→ **PROBLEM TO WORK ON**
From the listing, collect all lines containing the word "chloroprop".

→ **AVAILABLE RECORDS**
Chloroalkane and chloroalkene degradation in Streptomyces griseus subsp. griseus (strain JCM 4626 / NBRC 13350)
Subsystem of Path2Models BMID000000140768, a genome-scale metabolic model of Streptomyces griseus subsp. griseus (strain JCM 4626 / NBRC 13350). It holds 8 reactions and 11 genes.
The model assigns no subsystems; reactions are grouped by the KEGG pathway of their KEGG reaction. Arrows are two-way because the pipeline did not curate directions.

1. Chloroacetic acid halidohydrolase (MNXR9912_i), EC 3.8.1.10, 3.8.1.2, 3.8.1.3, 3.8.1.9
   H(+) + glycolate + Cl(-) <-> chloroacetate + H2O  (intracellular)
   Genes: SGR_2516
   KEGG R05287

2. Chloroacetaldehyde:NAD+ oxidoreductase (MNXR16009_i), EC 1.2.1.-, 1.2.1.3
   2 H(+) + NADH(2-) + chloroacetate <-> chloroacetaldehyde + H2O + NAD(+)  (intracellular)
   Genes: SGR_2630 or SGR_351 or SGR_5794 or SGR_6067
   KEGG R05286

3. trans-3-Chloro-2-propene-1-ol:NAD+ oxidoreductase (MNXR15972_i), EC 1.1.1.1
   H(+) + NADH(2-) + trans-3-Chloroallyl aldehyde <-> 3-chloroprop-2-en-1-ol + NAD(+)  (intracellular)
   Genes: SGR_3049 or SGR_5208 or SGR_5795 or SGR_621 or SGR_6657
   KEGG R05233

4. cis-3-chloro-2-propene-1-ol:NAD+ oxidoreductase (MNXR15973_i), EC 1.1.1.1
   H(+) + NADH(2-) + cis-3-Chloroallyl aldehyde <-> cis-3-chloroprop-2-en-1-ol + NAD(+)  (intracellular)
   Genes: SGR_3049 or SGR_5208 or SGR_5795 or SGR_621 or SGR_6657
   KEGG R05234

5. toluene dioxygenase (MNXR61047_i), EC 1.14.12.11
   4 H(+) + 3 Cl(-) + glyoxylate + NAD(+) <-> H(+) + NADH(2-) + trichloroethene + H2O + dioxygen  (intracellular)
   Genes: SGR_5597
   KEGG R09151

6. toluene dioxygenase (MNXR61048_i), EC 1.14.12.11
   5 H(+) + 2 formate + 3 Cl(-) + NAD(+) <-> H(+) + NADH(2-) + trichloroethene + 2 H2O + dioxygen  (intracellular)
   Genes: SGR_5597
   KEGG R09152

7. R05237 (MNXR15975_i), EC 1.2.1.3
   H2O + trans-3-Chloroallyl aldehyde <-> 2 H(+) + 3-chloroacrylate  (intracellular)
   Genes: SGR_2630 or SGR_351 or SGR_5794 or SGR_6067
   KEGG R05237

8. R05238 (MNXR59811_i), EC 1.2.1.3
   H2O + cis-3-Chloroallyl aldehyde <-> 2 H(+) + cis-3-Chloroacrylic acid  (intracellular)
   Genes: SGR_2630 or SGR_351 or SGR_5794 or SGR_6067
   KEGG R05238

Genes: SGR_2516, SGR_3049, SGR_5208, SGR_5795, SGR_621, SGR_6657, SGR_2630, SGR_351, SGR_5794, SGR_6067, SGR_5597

→ **ANSWER SPACE**
   H(+) + NADH(2-) + trans-3-Chloroallyl aldehyde <-> 3-chloroprop-2-en-1-ol + NAD(+)  (intracellular)
   H(+) + NADH(2-) + cis-3-Chloroallyl aldehyde <-> cis-3-chloroprop-2-en-1-ol + NAD(+)  (intracellular)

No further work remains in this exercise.